Amazon primarily designed a service to comply with copyright laws – not to make shifting music to the cloud seamless. Amazon requires users to upload their own copies of songs that it could more easily supply from its digital store. Services like MyPlay and Mp3tunes have tried the same basic approach over the years. None attracted many users.

Amazon, which controls only about 13 percent of the digital music market despite four years of battling iTunes, apparently believes it has unique advantages in the coming cloud music battle.

Thanks to the massive server capacity backing its successful cloud computing business, in which it rents computing power to other companies, Amazon can offer its streaming music users 5 gigabytes of music storage for free, or 20 GB if they buy just one album from Amazon. The company is also prominently advertising the service on its home page.

“We observed from our other digital media businesses that buy-once, play-anywhere really resonates with consumers,” Carr said.

The service Amazon released last week has been criticized for being difficult to use and incompatible with Apple iPads and iPhones.

Not social

“There’s nothing social about it. How can you launch anything on the Web today that doesn’t integrate social?” said David Pakman, the former chief executive of eMusic and a partner at Palo Alto venture capital firm Venrock.

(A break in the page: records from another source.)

Target: SULT4A1
Organism: Homo sapiens
Identifier: Q9BR01
Protein name: Sulfotransferase 4A1

Regulation collected from pathway and interaction resources:
1. MAPK3 (Mitogen-activated protein kinase 3) inhibits SULT4A1 [PhosphoSite, RLIMS-P, SIGNOR, iPTMnet; PMID 19439498, 20920535]
2. AR (Androgen receptor) regulates transcription of SULT4A1 [HTRIdb; PMID 20610535]
3. CREB1 (Cyclic AMP-responsive element-binding protein 1) induces transcription of SULT4A1 [ExTRI, NTNU.Curated; PMID 20571078]
4. Phosphorylation at Thr11 by MAPK3 [PhosphoSite, RLIMS-P, SIGNOR; PMID 20920535]
5. Binding partners, no direction known: MAPK8IP3 [HINT, HuRI, IntAct; PMID 33961781, 32296183]; PIN1 [ELM, LMPID, Lit-BM-17; PMID 19439498, 20920535]; SULT4A1 [HINT, HuRI, IntAct; PMID 17425406, 19439498, 32296183]

Intercellular roles and location: intracellular
Protein in Lactuca sativa: LsNCED4 (Q2PHF9), LsNCED3 (Q2PHG0), LsNCED2 (Q2PHG1), LsNCED1 (Q2PHG2) [Sawada 2008]; a cultivar showing thermoinhibition, gene NCED4; thermotolerant cultivar UC96US23 [Huo 2013]
Function in Lactuca sativa: malfunction (silencing of NCED4 in cultivar Salinas seeds leads to loss of thermoinhibition, and silencing of NCED4 alters the expression of genes involved in ABA, gibberellin, and ethylene biosynthesis and signaling pathways) [Huo 2013]; physiological function (NCED4 expression is associated with natural variation in thermoinhibition of lettuce seeds) [Huo 2013]; physiological function (NCED4 expression is required for thermoinhibition of lettuce seeds and that it may play additional roles in plant responses to elevated temperature (35°C). Gain or loss of function of NCED4 can mediate lettuce seed thermoinhibition. NCED4 expression is associated with natural variation in thermoinhibition of lettuce seeds) [Huo 2013]
Expression in Lactuca sativa: up-regulated (heat but not water stress elevates NCED4 expression in leaves, while NCED2 and NCED3 exhibited the opposite responses. NCED2 and NCED3 expression increases markedly in response to water stress) [Huo 2013]; up-regulated (water stress elevates expression of gene NCED4 in leaves in cultivar UC96US23) [Huo 2013]
Source tissue in Lactuca sativa: seed [Sawada 2008]; seed (levels of abscisic acid are controlled by phytochrome through down-regulation of LsNCED2 and LsNCED4 expression) [Sawada 2008]; seed (NCED4 expression is elevated during late seed development but is not required for seed maturation) [Huo 2013]
Variants in Lactuca sativa: silencing of NCED4 in cultivar Salinas seeds leads to loss of thermoinhibition [Huo 2013]
Cloning in Lactuca sativa: functional expression in, using CaMV35S promoter, and complementation of seeds of the Arabidopsis thaliana nced6-1 nced9-1 double mutant restoring germination thermosensitivity [Huo 2013]
Names used in Lactuca sativa: LsNCED1 [Sawada 2008]; LsNCED2 [Sawada 2008]; LsNCED3 [Sawada 2008]; LsNCED4 [Sawada 2008]; 9-cis-epoxycarotenoid dioxygenase4 [Huo 2013]; NCED4 [Huo 2013]
Pfkfb1 (RGD:3307)
Organism: Rattus norvegicus
Type: Gene Ontology causal activity model

Activities:
1. fructose-2,6-bisphosphate 2-phosphatase activity, enabled by Pfkfb1 [PMID 1339450]

Gene products: Pfkfb1
Interferon system
Immune Response to Dengue and Zika. Annie Elong Ngono, et al. Annu Rev Immunol. ;36:279-308. PMC5910217, Figure 2

The interferon system. Following flaviviral infection, viral RNA is sensed by cellular pattern recognition receptors, including RLRs, which induce multiple transcription factors including the IRFs and NF-κB, leading to transcription of interferon. Interferon is secreted and binds the type I interferon receptor to activate the JAK-STAT signal transduction pathway. STAT1 and STAT2 are phosphorylated and form a heterodimer that joins IRF9 to form ISGF-3. The ISGF-3 complex then binds to ISREs in the genome to promote expression of ISGs. DENV may evade the interferon system by multiple mechanisms, including degradation of STAT2, blocking of STAT1 and STAT2 phosphorylation, suppression of STAT1 signaling, blocking of TBK1 phosphorylation, blocking of MAVS binding to RIG-I, induction of mitochondrial elongation linked to viral replication complexes, cleavage of mitochondrial fusion proteins, prevention of RIG-I translocation to mitochondria, binding of TRIM25, cleavage of STING, degradation of cGAS, and inactivation of host RNA-binding proteins. Abbreviations: ER, endoplasmic reticulum; IRF, interferon regulatory factor; ISGF, interferon-stimulated gene factor; ISRE, interferon-stimulated response element; MAVS, mitochondrial antiviral-signaling protein; RLR, RIG-I-like receptor; sfRNA, subgenomic flavivirus RNA; ssRNA, single-stranded RNA.

Candidate Homo sapiens genes, from OCR of the figure and alias matching: IFNAR2, IFNAR1, TYK2, JAK1, STAT2, MAVS, IRF9, CGAS, IRF3, IRF7
Target family: Neuropeptide FF/neuropeptide AF receptors
Class: G protein-coupled receptor

Members:
- NPFF1 receptor: NPFFR1 (neuropeptide FF receptor 1)
- NPFF2 receptor: NPFFR2 (neuropeptide FF receptor 2)
Pathway figure: Gene–gene network category and pharmacological category
Paper: ccmGDB: a database for cancer cell metabolism genes. Pora Kim, et al. Nucleic Acids Res. 2016 Jan 4;44(Database issue):D959-D968. PMC4702820, Figure 4
Candidate Homo sapiens genes, from OCR of the figure and alias matching: IDS, SCP2, SGPP2, LGALS12, TMEM135, PECR, PCCA, THRSP, AN

Caption: Gene–gene network category and pharmacological category. (A) Co-expressed protein interaction network using the top 20 co-expressed genes for IDH1. By gene set enrichment analysis (GSEA) of the 20 genes with the cancer/tissue type-specific information in this category, user can infer differentially activated pathways. The target gene is colored in red and other cmGenes in orange. (B) Enriched KEGG pathway information using all interacting genes from PathwayCommons. (C) Pharmacological information for SLC2A1. Gene-centric network, drug-centric networks and detailed information for each drug including the two-dimensional structure information are provided.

David Hyman, founder of Berkeley music subscription service Mog, says of Amazon’s cloud offering: “It’s a stepping-stone. This is Amazon putting its feet in and testing the waters.”

So what does the future of cloud music look like? Google, Apple or Amazon might finally get the major-label licenses that will allow them to make storing music collections in the cloud seamless for users. (Instead of uploading each song, the service could simply scan the names of songs in a collection and reproduce them in the cloud.) Or subscription music services such as Mog, Rdio and Rhapsody that offer unlimited access to a broad catalog of Web-based music for a monthly fee may find the mainstream success that has long eluded them.

Such an unlimited cloud music offering may be Amazon’s ultimate goal; Carr doesn’t rule out developing a music subscription service and offering it for free to members of Amazon Prime.

“This is an exciting Day One,” he said of Cloud Drive. “We always have an open mind.”